From the entries below, please output exactly the lines starting at the one containing "- methylerythritol phosphate pathway II: 9, 9" and ending at the one containing "- TCA cycle VI (Helicobacter): 8, 17", both included.

[Data Boundary: Start]

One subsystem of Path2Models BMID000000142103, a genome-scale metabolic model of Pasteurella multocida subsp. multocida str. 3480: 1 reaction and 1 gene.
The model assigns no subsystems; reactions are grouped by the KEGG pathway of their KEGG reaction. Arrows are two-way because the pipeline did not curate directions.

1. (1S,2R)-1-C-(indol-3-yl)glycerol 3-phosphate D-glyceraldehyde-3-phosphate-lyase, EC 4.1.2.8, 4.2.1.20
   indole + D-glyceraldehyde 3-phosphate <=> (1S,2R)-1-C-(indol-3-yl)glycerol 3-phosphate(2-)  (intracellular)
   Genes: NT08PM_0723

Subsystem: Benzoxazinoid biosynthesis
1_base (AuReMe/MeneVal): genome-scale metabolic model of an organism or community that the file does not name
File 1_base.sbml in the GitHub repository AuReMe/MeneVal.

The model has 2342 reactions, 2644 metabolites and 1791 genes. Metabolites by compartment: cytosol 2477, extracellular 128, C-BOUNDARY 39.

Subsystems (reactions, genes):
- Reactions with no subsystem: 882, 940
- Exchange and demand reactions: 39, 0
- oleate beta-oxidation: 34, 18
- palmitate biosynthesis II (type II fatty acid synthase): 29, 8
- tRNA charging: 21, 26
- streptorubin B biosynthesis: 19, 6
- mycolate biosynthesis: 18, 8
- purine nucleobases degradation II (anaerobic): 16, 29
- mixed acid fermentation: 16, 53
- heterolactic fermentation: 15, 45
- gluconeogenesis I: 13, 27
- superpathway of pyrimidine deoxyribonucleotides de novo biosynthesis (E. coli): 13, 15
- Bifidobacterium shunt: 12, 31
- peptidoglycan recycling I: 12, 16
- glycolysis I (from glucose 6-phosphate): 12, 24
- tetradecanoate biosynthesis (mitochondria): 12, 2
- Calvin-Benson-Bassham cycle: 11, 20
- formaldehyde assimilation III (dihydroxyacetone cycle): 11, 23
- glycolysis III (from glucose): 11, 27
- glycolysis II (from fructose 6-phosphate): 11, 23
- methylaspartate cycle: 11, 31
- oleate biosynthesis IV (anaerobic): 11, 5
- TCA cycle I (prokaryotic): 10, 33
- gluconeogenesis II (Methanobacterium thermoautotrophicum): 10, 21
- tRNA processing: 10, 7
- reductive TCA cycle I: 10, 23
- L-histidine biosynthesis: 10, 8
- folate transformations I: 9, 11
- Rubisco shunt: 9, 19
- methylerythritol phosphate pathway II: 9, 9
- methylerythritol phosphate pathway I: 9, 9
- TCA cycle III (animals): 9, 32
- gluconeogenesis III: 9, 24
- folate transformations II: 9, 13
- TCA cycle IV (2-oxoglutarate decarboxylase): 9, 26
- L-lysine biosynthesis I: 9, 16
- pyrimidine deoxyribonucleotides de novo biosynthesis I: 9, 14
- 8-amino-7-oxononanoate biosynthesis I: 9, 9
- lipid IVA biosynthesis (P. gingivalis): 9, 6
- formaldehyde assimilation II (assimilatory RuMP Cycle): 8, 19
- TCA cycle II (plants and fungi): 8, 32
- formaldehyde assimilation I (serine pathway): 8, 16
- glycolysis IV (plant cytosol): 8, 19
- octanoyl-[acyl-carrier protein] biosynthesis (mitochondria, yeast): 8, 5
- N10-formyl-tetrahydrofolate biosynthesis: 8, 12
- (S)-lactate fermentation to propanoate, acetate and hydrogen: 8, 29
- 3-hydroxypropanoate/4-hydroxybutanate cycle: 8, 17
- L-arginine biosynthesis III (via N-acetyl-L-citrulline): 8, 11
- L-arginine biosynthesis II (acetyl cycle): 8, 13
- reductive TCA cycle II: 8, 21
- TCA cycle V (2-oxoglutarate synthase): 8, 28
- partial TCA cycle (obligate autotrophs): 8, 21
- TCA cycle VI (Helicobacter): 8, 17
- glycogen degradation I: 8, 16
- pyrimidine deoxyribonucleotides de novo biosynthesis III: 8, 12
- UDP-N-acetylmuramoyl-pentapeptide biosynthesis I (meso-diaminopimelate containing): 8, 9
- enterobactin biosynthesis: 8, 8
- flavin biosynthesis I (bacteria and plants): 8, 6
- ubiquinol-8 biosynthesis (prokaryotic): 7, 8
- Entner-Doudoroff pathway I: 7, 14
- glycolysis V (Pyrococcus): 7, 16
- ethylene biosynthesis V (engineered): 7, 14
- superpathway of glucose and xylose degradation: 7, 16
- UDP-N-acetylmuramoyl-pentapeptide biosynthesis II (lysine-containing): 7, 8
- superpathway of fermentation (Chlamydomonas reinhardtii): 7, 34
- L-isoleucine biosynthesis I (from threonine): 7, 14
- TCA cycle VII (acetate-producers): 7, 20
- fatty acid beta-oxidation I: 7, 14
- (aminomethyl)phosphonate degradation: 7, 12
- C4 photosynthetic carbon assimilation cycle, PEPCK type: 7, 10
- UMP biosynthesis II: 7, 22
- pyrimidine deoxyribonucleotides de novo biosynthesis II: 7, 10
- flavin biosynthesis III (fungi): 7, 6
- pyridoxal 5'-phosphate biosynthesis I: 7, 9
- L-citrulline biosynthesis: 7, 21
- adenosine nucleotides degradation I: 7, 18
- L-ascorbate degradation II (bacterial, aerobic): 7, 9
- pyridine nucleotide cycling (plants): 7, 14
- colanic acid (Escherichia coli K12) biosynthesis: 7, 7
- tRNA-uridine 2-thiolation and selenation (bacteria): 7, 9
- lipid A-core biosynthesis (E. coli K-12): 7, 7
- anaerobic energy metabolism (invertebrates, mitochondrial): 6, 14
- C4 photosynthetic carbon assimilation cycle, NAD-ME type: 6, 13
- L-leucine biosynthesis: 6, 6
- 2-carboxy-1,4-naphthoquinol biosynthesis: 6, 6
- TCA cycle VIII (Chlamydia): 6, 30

[Data Boundary: End]

→ Result
- methylerythritol phosphate pathway II: 9, 9
- methylerythritol phosphate pathway I: 9, 9
- TCA cycle III (animals): 9, 32
- gluconeogenesis III: 9, 24
- folate transformations II: 9, 13
- TCA cycle IV (2-oxoglutarate decarboxylase): 9, 26
- L-lysine biosynthesis I: 9, 16
- pyrimidine deoxyribonucleotides de novo biosynthesis I: 9, 14
- 8-amino-7-oxononanoate biosynthesis I: 9, 9
- lipid IVA biosynthesis (P. gingivalis): 9, 6
- formaldehyde assimilation II (assimilatory RuMP Cycle): 8, 19
- TCA cycle II (plants and fungi): 8, 32
- formaldehyde assimilation I (serine pathway): 8, 16
- glycolysis IV (plant cytosol): 8, 19
- octanoyl-[acyl-carrier protein] biosynthesis (mitochondria, yeast): 8, 5
- N10-formyl-tetrahydrofolate biosynthesis: 8, 12
- (S)-lactate fermentation to propanoate, acetate and hydrogen: 8, 29
- 3-hydroxypropanoate/4-hydroxybutanate cycle: 8, 17
- L-arginine biosynthesis III (via N-acetyl-L-citrulline): 8, 11
- L-arginine biosynthesis II (acetyl cycle): 8, 13
- reductive TCA cycle II: 8, 21
- TCA cycle V (2-oxoglutarate synthase): 8, 28
- partial TCA cycle (obligate autotrophs): 8, 21
- TCA cycle VI (Helicobacter): 8, 17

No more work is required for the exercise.